**Task statement**
These records must be written out again exactly.

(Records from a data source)
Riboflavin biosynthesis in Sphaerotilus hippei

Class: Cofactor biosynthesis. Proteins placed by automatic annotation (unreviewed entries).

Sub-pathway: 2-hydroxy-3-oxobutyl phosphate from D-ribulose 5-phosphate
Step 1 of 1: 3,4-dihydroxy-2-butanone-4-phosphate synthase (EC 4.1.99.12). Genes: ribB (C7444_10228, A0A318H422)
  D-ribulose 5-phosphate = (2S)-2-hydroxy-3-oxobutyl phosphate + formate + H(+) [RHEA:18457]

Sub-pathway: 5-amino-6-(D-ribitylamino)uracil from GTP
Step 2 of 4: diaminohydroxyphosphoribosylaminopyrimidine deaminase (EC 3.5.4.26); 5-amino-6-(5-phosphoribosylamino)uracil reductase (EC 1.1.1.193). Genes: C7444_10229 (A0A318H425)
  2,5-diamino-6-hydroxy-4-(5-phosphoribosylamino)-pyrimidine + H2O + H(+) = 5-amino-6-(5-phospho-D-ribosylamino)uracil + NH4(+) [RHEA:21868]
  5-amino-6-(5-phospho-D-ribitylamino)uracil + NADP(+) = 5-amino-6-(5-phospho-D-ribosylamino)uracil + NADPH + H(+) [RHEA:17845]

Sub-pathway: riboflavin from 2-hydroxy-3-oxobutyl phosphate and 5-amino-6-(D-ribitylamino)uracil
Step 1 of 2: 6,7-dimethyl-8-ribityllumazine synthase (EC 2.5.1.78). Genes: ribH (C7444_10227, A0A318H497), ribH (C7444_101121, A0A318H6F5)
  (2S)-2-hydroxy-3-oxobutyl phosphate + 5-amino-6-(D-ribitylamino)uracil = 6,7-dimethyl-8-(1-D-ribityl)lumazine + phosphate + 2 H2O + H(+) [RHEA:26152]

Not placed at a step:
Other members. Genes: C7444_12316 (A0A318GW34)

**The answer**
Riboflavin biosynthesis in Sphaerotilus hippei

Class: Cofactor biosynthesis. Proteins placed by automatic annotation (unreviewed entries).

Sub-pathway: 2-hydroxy-3-oxobutyl phosphate from D-ribulose 5-phosphate
Step 1 of 1: 3,4-dihydroxy-2-butanone-4-phosphate synthase (EC 4.1.99.12). Genes: ribB (C7444_10228, A0A318H422)
  D-ribulose 5-phosphate = (2S)-2-hydroxy-3-oxobutyl phosphate + formate + H(+) [RHEA:18457]

Sub-pathway: 5-amino-6-(D-ribitylamino)uracil from GTP
Step 2 of 4: diaminohydroxyphosphoribosylaminopyrimidine deaminase (EC 3.5.4.26); 5-amino-6-(5-phosphoribosylamino)uracil reductase (EC 1.1.1.193). Genes: C7444_10229 (A0A318H425)
  2,5-diamino-6-hydroxy-4-(5-phosphoribosylamino)-pyrimidine + H2O + H(+) = 5-amino-6-(5-phospho-D-ribosylamino)uracil + NH4(+) [RHEA:21868]
  5-amino-6-(5-phospho-D-ribitylamino)uracil + NADP(+) = 5-amino-6-(5-phospho-D-ribosylamino)uracil + NADPH + H(+) [RHEA:17845]

Sub-pathway: riboflavin from 2-hydroxy-3-oxobutyl phosphate and 5-amino-6-(D-ribitylamino)uracil
Step 1 of 2: 6,7-dimethyl-8-ribityllumazine synthase (EC 2.5.1.78). Genes: ribH (C7444_10227, A0A318H497), ribH (C7444_101121, A0A318H6F5)
  (2S)-2-hydroxy-3-oxobutyl phosphate + 5-amino-6-(D-ribitylamino)uracil = 6,7-dimethyl-8-(1-D-ribityl)lumazine + phosphate + 2 H2O + H(+) [RHEA:26152]

Not placed at a step:
Other members. Genes: C7444_12316 (A0A318GW34)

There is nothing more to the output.